:: Task material

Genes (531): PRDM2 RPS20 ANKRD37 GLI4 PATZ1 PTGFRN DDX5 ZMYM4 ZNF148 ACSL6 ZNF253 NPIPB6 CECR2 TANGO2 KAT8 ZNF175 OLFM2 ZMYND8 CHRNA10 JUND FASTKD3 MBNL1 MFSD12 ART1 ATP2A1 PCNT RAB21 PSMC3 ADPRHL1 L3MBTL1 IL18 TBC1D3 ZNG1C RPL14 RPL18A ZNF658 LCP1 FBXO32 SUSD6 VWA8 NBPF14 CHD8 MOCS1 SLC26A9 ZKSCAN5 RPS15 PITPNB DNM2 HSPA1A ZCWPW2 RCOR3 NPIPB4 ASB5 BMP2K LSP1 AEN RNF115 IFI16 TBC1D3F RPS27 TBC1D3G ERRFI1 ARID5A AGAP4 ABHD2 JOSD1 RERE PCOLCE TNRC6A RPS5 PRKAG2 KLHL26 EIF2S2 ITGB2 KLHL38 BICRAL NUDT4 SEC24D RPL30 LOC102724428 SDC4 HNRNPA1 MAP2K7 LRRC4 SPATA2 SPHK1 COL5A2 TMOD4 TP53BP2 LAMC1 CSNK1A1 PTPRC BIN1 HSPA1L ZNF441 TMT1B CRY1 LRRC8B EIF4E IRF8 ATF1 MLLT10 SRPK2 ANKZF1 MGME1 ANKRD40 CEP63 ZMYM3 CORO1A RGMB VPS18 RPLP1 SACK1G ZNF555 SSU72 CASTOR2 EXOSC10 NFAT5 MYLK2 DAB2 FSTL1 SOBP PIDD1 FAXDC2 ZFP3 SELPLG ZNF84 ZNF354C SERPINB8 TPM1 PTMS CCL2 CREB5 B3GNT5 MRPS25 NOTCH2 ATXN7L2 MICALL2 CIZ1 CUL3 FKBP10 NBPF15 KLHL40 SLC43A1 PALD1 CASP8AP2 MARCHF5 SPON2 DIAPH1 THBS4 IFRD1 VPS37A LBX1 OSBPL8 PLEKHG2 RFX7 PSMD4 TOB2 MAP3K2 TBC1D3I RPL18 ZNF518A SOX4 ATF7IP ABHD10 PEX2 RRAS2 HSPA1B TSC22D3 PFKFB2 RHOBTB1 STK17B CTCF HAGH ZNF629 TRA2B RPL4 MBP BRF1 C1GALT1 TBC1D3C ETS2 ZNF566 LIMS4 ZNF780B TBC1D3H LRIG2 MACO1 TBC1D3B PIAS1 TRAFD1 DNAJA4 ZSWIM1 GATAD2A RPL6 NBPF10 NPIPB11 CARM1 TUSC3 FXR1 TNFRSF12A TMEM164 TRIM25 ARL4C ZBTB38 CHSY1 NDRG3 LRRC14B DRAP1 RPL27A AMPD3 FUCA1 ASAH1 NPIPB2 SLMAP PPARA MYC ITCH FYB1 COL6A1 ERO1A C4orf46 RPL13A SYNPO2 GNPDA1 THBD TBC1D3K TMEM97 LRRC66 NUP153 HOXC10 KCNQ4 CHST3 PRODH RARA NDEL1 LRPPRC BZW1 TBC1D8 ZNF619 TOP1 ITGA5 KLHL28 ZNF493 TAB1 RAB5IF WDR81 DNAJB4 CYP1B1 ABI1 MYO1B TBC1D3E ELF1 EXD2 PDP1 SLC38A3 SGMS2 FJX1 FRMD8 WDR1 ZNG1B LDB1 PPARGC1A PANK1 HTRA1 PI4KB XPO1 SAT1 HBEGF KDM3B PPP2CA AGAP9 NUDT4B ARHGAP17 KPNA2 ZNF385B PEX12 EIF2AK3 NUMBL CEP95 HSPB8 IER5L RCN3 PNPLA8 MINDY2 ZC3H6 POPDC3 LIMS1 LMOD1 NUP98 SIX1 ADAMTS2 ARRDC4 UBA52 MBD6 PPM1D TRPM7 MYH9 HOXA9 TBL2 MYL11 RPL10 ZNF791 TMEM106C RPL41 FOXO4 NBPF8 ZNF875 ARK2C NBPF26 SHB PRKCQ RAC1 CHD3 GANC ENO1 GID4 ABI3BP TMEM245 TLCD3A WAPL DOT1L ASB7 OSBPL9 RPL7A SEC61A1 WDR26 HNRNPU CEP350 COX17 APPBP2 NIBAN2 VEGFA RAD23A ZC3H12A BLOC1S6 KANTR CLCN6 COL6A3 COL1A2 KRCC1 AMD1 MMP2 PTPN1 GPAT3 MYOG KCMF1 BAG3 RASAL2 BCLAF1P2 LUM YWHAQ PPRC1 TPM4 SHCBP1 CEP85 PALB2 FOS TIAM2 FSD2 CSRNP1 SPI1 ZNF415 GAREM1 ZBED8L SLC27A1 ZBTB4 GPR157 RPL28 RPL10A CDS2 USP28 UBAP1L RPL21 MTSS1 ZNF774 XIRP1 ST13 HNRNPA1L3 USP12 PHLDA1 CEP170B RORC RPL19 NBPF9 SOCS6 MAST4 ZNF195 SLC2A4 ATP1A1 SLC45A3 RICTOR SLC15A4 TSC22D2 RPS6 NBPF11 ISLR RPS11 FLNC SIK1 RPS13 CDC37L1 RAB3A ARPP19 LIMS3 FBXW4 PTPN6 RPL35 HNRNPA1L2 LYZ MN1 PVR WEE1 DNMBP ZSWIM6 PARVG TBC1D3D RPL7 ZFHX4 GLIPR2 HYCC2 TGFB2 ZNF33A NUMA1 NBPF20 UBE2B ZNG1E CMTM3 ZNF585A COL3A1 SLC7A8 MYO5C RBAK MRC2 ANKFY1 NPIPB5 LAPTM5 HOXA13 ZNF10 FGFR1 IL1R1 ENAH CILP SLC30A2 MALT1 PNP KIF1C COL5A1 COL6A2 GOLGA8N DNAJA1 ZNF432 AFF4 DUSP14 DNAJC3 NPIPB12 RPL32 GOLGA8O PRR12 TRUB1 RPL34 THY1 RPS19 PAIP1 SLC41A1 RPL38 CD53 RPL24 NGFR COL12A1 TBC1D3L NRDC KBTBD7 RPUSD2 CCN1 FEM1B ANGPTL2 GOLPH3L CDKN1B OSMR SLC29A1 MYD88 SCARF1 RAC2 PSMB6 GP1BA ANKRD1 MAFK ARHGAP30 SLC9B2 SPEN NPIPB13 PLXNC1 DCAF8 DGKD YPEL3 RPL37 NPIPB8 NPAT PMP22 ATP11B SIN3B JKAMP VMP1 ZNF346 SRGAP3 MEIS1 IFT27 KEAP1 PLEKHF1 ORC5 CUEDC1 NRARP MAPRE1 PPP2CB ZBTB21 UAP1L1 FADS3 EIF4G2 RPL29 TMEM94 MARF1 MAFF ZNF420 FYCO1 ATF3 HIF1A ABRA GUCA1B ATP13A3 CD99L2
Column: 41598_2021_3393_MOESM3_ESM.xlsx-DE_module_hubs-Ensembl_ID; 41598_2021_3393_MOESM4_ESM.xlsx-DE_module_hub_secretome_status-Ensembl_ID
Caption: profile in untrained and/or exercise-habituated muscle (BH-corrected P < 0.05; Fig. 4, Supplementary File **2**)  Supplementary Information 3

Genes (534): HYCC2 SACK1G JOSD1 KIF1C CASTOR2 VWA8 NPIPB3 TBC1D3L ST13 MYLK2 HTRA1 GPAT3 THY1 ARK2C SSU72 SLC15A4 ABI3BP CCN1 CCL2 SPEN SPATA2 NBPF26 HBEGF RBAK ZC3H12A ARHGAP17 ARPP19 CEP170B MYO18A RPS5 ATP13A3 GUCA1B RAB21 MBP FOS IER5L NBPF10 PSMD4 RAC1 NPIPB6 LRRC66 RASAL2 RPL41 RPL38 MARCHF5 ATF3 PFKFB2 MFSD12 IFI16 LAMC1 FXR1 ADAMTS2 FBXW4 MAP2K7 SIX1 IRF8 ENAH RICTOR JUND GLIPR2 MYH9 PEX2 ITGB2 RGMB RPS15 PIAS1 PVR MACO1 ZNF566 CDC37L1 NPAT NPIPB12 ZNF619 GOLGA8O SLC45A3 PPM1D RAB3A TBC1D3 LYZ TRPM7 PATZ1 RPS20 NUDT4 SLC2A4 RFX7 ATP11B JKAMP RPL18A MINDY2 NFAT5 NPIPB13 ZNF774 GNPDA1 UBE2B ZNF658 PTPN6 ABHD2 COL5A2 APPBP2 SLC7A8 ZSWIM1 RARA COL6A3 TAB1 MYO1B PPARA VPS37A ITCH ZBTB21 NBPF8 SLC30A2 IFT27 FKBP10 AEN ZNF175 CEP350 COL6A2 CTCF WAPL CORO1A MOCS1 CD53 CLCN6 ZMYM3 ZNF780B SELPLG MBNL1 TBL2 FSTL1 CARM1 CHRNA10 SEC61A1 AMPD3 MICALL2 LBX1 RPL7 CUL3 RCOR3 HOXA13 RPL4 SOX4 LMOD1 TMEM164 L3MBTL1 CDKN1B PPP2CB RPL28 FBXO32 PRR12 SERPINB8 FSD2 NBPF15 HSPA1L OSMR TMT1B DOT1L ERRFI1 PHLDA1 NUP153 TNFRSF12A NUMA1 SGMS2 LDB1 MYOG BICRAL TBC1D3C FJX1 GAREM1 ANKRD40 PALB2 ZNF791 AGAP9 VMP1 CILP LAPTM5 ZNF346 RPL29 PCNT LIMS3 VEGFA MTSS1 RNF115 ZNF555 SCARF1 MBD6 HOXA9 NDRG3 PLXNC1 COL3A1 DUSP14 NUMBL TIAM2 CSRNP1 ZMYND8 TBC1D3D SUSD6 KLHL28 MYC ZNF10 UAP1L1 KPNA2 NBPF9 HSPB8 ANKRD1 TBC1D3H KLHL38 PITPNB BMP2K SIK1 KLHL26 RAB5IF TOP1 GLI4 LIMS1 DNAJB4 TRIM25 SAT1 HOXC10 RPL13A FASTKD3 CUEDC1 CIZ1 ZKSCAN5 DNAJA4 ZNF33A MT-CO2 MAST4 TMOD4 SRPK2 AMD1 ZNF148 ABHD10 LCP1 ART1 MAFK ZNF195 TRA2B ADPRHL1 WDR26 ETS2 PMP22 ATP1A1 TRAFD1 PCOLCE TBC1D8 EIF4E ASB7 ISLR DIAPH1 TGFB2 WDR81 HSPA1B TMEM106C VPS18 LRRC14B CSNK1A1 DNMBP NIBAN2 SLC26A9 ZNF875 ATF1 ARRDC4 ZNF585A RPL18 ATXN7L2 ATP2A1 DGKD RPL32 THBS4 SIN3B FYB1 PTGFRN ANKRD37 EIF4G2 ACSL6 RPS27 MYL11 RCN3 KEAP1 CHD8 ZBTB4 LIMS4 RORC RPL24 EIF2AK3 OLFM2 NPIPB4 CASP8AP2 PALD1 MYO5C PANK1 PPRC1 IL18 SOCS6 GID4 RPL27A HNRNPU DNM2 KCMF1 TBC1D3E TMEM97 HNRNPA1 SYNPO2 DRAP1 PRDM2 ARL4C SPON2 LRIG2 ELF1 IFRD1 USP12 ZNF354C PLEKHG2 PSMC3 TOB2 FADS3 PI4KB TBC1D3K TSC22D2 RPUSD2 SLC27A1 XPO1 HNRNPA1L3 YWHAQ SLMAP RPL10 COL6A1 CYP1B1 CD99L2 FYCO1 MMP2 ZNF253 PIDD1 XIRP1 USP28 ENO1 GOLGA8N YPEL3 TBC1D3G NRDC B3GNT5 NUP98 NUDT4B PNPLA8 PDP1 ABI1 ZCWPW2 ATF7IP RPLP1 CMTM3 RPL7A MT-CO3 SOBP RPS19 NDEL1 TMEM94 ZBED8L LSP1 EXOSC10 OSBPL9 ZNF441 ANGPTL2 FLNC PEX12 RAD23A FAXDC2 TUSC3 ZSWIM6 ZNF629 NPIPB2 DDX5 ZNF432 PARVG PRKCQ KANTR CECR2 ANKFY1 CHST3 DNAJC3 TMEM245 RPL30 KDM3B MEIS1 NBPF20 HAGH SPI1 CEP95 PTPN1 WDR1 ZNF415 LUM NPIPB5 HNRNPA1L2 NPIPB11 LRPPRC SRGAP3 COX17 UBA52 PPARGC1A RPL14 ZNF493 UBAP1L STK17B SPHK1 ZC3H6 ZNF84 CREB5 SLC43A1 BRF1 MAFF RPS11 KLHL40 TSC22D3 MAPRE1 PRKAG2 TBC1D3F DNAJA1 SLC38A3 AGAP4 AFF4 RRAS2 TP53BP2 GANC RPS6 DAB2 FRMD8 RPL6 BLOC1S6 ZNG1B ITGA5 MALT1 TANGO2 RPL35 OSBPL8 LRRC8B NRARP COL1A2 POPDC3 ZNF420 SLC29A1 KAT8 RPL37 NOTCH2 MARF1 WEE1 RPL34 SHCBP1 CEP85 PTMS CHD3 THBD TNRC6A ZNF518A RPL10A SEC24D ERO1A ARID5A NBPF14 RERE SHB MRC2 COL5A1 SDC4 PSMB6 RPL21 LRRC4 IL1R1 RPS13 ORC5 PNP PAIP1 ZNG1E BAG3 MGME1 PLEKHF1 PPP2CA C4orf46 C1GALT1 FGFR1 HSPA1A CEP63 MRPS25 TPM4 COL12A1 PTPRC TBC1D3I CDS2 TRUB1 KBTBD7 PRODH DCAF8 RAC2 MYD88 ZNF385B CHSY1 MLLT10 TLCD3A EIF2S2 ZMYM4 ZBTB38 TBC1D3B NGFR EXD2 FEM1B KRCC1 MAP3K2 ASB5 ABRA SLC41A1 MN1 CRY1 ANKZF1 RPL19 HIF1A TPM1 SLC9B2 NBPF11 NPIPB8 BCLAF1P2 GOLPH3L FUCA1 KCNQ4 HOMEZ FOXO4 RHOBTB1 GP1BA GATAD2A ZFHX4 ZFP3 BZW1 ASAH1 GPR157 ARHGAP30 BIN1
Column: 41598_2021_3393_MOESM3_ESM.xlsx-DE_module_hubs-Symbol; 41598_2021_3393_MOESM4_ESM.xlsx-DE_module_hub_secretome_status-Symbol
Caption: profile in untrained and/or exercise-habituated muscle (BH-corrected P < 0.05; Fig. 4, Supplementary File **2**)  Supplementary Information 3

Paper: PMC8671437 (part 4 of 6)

::::
:: Task material

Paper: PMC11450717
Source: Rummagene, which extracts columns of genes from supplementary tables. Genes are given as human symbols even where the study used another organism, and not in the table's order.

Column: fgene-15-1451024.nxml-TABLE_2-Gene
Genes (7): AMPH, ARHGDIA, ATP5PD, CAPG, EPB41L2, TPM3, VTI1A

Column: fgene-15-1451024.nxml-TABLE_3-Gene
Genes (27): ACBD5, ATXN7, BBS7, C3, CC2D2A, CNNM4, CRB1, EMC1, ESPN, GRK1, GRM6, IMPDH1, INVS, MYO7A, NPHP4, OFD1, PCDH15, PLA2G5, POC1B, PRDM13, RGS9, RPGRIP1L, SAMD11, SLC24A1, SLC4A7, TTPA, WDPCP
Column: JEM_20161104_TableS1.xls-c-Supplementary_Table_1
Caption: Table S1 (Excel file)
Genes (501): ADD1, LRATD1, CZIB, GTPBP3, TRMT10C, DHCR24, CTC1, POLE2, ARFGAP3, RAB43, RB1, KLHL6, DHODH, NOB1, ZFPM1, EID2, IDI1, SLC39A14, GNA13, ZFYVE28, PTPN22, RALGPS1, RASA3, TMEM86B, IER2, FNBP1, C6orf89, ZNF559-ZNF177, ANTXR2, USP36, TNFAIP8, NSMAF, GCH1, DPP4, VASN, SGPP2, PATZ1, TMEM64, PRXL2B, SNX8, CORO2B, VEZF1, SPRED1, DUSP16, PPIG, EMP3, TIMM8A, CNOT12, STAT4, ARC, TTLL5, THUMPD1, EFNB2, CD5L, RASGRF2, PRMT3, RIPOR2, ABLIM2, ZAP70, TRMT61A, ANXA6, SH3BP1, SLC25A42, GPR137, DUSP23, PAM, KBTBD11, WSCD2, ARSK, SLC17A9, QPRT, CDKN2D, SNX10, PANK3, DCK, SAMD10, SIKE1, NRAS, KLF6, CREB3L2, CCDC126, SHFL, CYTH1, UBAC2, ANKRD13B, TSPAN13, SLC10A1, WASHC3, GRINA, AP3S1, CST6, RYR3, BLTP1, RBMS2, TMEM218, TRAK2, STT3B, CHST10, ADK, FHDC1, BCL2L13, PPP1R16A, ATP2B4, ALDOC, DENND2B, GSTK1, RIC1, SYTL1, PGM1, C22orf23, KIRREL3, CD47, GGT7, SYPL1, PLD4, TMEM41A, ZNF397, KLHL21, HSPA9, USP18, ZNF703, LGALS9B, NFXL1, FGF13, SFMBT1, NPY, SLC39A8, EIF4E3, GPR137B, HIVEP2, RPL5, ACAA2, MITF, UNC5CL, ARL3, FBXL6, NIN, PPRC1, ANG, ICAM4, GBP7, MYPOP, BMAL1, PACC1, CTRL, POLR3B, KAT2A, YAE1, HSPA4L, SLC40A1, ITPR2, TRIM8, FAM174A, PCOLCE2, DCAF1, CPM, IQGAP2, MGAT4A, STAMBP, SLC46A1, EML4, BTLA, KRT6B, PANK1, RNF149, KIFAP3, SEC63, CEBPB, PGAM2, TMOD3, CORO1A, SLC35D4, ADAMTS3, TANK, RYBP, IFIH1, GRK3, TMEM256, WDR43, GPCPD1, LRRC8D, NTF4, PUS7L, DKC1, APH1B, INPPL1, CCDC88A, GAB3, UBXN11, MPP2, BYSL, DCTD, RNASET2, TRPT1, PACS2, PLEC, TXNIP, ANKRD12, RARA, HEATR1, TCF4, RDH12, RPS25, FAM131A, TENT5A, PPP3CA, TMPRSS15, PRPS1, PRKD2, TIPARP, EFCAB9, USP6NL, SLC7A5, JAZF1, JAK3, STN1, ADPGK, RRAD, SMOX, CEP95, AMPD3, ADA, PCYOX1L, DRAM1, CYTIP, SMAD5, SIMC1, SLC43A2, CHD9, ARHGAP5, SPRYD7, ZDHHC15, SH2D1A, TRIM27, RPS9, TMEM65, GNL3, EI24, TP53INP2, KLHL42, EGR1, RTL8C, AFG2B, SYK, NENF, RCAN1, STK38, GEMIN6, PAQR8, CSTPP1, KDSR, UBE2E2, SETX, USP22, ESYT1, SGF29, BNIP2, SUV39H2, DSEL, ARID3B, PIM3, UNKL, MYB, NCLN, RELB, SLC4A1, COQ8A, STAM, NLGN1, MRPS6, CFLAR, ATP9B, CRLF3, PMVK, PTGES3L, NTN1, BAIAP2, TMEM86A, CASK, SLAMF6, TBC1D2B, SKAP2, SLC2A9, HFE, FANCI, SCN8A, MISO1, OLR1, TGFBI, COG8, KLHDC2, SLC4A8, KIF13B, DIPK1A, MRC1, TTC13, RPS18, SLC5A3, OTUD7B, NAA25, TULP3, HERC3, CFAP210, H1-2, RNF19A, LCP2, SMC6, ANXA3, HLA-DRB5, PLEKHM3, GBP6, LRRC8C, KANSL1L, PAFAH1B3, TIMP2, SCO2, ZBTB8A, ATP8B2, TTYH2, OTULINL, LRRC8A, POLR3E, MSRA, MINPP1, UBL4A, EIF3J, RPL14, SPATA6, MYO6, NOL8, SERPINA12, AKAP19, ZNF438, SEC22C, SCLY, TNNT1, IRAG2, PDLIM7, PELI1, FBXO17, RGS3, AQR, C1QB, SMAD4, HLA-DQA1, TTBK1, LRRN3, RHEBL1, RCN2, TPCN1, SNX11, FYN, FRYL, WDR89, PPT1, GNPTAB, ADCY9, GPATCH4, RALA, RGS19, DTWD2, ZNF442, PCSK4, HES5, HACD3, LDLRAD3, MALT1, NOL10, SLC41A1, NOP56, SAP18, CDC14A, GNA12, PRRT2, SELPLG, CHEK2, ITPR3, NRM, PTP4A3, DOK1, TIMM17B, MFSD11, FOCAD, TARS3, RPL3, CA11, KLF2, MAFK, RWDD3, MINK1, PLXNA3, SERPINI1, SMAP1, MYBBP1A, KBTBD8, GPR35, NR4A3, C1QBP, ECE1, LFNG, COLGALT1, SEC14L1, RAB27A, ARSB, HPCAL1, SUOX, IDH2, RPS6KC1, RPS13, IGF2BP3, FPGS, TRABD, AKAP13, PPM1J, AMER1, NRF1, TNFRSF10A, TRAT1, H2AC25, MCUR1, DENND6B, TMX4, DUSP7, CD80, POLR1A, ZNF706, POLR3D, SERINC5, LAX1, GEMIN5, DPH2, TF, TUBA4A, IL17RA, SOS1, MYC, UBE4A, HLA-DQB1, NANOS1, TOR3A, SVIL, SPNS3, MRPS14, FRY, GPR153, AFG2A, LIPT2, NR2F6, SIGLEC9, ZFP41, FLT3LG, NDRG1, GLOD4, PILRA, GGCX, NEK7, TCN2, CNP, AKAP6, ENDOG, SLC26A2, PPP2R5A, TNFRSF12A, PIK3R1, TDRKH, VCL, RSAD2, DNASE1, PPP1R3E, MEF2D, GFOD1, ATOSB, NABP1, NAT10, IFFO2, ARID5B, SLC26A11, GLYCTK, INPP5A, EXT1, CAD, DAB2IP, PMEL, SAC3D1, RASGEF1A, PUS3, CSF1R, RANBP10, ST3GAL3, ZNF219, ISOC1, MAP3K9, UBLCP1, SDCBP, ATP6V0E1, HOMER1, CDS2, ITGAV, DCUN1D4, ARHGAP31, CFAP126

::::

Activity: Set down only the lines above that fall between the line holding "Column: fgene-15-1451024.nxml-TABLE_3-Gene" and the line holding "Caption: Table S1 (Excel file)", inclusive, keeping each exact.

Task result:
Column: fgene-15-1451024.nxml-TABLE_3-Gene
Genes (27): ACBD5, ATXN7, BBS7, C3, CC2D2A, CNNM4, CRB1, EMC1, ESPN, GRK1, GRM6, IMPDH1, INVS, MYO7A, NPHP4, OFD1, PCDH15, PLA2G5, POC1B, PRDM13, RGS9, RPGRIP1L, SAMD11, SLC24A1, SLC4A7, TTPA, WDPCP
Column: JEM_20161104_TableS1.xls-c-Supplementary_Table_1
Caption: Table S1 (Excel file)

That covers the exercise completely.